Next.js is one of the most widely deployed JavaScript frameworks for web applications; organizations using it with WebSocket features face a risk of attackers pivoting from their public-facing web tier into internal infrastructure. In cloud-hosted environments, exploitation could expose cloud provider credentials via metadata service access, potentially leading to account-level compromise. If internal APIs handling customer data or business logic are reachable from the Next.js server, an attacker may access or exfiltrate that data without authentication, creating regulatory exposure under GDPR, CCPA, or sector-specific frameworks depending on the data involved.
You Are Affected If
You run the 'next' npm package in a production application (exact vulnerable version range not confirmed — verify against GHSA-c4j6-fc7j-m34r advisory)

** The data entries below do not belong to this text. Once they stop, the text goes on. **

De Novo Triacylglycerol Biosynthesis TG(10:0/14:0/i-14:0) (SMP0031759, PW032658)

Organism: Homo sapiens
Category: Metabolite Pathway / Metabolic

Summary
A triglyceride (TG, triacylglycerol, TAG, or triacylglyceride) is an ester derived from glycerol and three fatty acids. Triglycerides are the main constituents of body fat in humans and other animals, as well as vegetable fat. They are also present in the blood to enable the bidirectional transference of adipose fat and blood glucose from the liver, and are a major component of human skin oils. (Wikipedia) De novo biosynthesis of triglycerides is also known as the phosphatidic acid pathway, and it is mainly associated with the liver and adipose tissue. All membrane-localized enzymes are coloured dark green in the image. First, dihydroxyacetone phosphate (or glycerone phosphate) from glycolysis is used by the cytosolic enzyme glycerol-3-phosphate dehydrogenase [NAD(+)] to synthesize sn-glycerol 3-phosphate. Second, the mitochondrial outer membrane enzyme glycerol-3-phosphate acyltransferase esterifies an acyl-group to the sn-1 position of sn-glycerol 3-phosphate to form 1-acyl-sn-glycerol 3-phosphate (lysophosphatidic acid or LPA). The next three steps are localized to the endoplasmic reticulum membrane. The enzyme 1-acyl-sn-glycerol-3-phosphate acyltransferase converts LPA into phosphatidic acid (1,2-diacyl-sn-glycerol 3-phosphate) by esterifying an acyl-group to the sn-2 position of the glycerol backbone. Next, magnesium-dependent phosphatidate phosphatase catalyzes the conversion of phosphatidic acid into diacylglycerol. Last, the enzyme diacylglycerol O-acyltransferase synthesizes triacylglycerol from diacylglycerol and a fatty acyl-CoA.

Proteins
Glycerol-3-phosphate acyltransferase 1, mitochondrial (GPAM, Q9HCL2); Glycerol-3-phosphate dehydrogenase [NAD(+)], cytoplasmic (GPD1, P21695); 1-acyl-sn-glycerol-3-phosphate acyltransferase alpha (AGPAT1, Q99943); Diacylglycerol O-acyltransferase 1 (DGAT1, O75907); Phosphatidate phosphatase LPIN1 (LPIN1, Q14693)

Metabolites
Coenzyme A; DG(10:0/14:0/0:0); Decanoyl-CoA; Dihydroxyacetone phosphate; Glycerol 3-phosphate; Hydrogen Ion; Isotetradecanoyl-CoA; LPA(10:0/0:0); NAD; NADH; PA(10:0/14:0); Phosphate; TG(10:0/14:0/i-14:0); Tetradecanoyl-CoA; Water

Steps
1. NADH + Dihydroxyacetone phosphate + Hydrogen Ion => NAD + Glycerol 3-phosphate; enzyme: Glycerol-3-phosphate dehydrogenase [NAD(+)], cytoplasmic (GPD1)
2. Decanoyl-CoA + Glycerol 3-phosphate => Coenzyme A + LPA(10:0/0:0); enzyme: Glycerol-3-phosphate acyltransferase 1, mitochondrial (GPAM)
3. LPA(10:0/0:0) + Tetradecanoyl-CoA => Coenzyme A + PA(10:0/14:0); enzyme: 1-acyl-sn-glycerol-3-phosphate acyltransferase alpha (AGPAT1)
4. PA(10:0/14:0) + Water => DG(10:0/14:0/0:0) + Phosphate; enzyme: Phosphatidate phosphatase LPIN1 (LPIN1)
5. DG(10:0/14:0/0:0) + Isotetradecanoyl-CoA => Coenzyme A + TG(10:0/14:0/i-14:0); enzyme: Diacylglycerol O-acyltransferase 1 (DGAT1)

Linked pathways
Glycolysis via Dihydroxyacetone phosphate

References
PMID 18238778, PMID 21873652, PMID 16214399, PMID 8944226, PMID 24549054, PMID 7772607, PMID 14702039, PMID 17974005
Streptomycin biosynthesis - Bacillus thuringiensis serovar thuringiensis IS5056
KEGG pathway btht00521
Organism: Bacillus thuringiensis serovar thuringiensis IS5056 (Prokaryotes > Bacteria > Bacilli > Bacillus)
Only part of this genome's gene assignments is listed here.
Class: Metabolism > Biosynthesis of other secondary metabolites

Streptomycin is an aminocyclitol-aminoglycoside antibiotic produced by Streptomyces griseus. Streptomycin consists of aminocyclitol (streptidine), 6-deoxyhexose (streptose), and N-methyl-L-glucosamine moieties, which are formed by independent biosynthetic pathways. All of the moieties are derived from D-glucose. The streptidine moiety is synthesized via myo-inositol, which is then oxidized at C-1 and transaminated to give scyllo-inosamine. After phosphorylation, the compound is transamidinated by arginine. The same procedure is repeated at the C-3 position. The streptose moiety is made from D-glucose via a dTDP-glucose pathway. The exact biosynthetic route for the N-methyl-L-glucosamine moiety is unknown, though the biosynthetic gene cluster have been proposed.

dTDP-L-Rha biosynthesis, Glc-1P => dTDP-L-Rha (module M00793, complete in this genome)
1. D-Glucose 1-phosphate => dTDP-glucose. dTTP + D-Glucose 1-phosphate <=> Diphosphate + dTDP-glucose (R02328, EC 2.7.7.24). Catalysed by glucose-1-phosphate thymidylyltransferase: H175_ch1163.
2. dTDP-glucose => dTDP-4-oxo-6-deoxy-D-glucose. dTDP-glucose <=> dTDP-4-oxo-6-deoxy-D-glucose + H2O (R06513, EC 4.2.1.46). Catalysed by dTDP-glucose 4,6-dehydratase: H175_ch1165.
3. dTDP-4-oxo-6-deoxy-D-glucose <=> dTDP-4-dehydro-beta-L-rhamnose (R06514, EC 5.1.3.13). Catalysed by dTDP-4-dehydrorhamnose 3,5-epimerase: H175_ch1164.
4. dTDP-4-dehydro-beta-L-rhamnose => dTDP-L-rhamnose. dTDP-L-rhamnose + NADP+ <=> dTDP-4-dehydro-beta-L-rhamnose + NADPH + H+ (R02777, EC 1.1.1.133). Catalysed by dTDP-4-dehydrorhamnose reductase: H175_ch1166.

Further reactions
* D-Glucose 1-phosphate <=> D-Glucose 6-phosphate (R08639, EC 5.4.2.2). Catalysed by phosphoglucomutase: H175_ch5005.
* 1D-myo-Inositol 3-phosphate => myo-Inositol. 1D-myo-Inositol 3-phosphate + H2O <=> myo-Inositol + Orthophosphate (R01187, EC 3.1.3.25). Catalysed by myo-inositol-1(or 4)-monophosphatase: H175_ch4026.
* D-Glucose => D-Glucose 6-phosphate. ATP + D-Glucose <=> ADP + D-Glucose 6-phosphate (R00299, EC 2.7.1.2). Catalysed by glucokinase: H175_ch4350.

Modules complete in this genome
* dTDP-L-Rha biosynthesis, Glc-1P => dTDP-L-Rha (M00793)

Your Next.js application uses WebSocket upgrade functionality (the vulnerability is specific to this code path)
Your Next.js application server has network access to internal services, cloud metadata endpoints, or private APIs
Your deployment does not enforce outbound egress filtering from the application tier
You have not yet applied the patched version of next as identified in the GitHub or OSV advisory
Board Talking Points
A high-severity flaw in the Next.js web framework can allow an external attacker to reach internal systems through our public-facing web applications.
Engineering teams should identify affected applications and apply the vendor patch within 72 hours of confirmed patch availability, with network-level controls applied immediately as an interim measure.
Without action, an attacker could use this vulnerability to access internal APIs or cloud credentials, potentially expanding a single web application compromise into a broader infrastructure breach.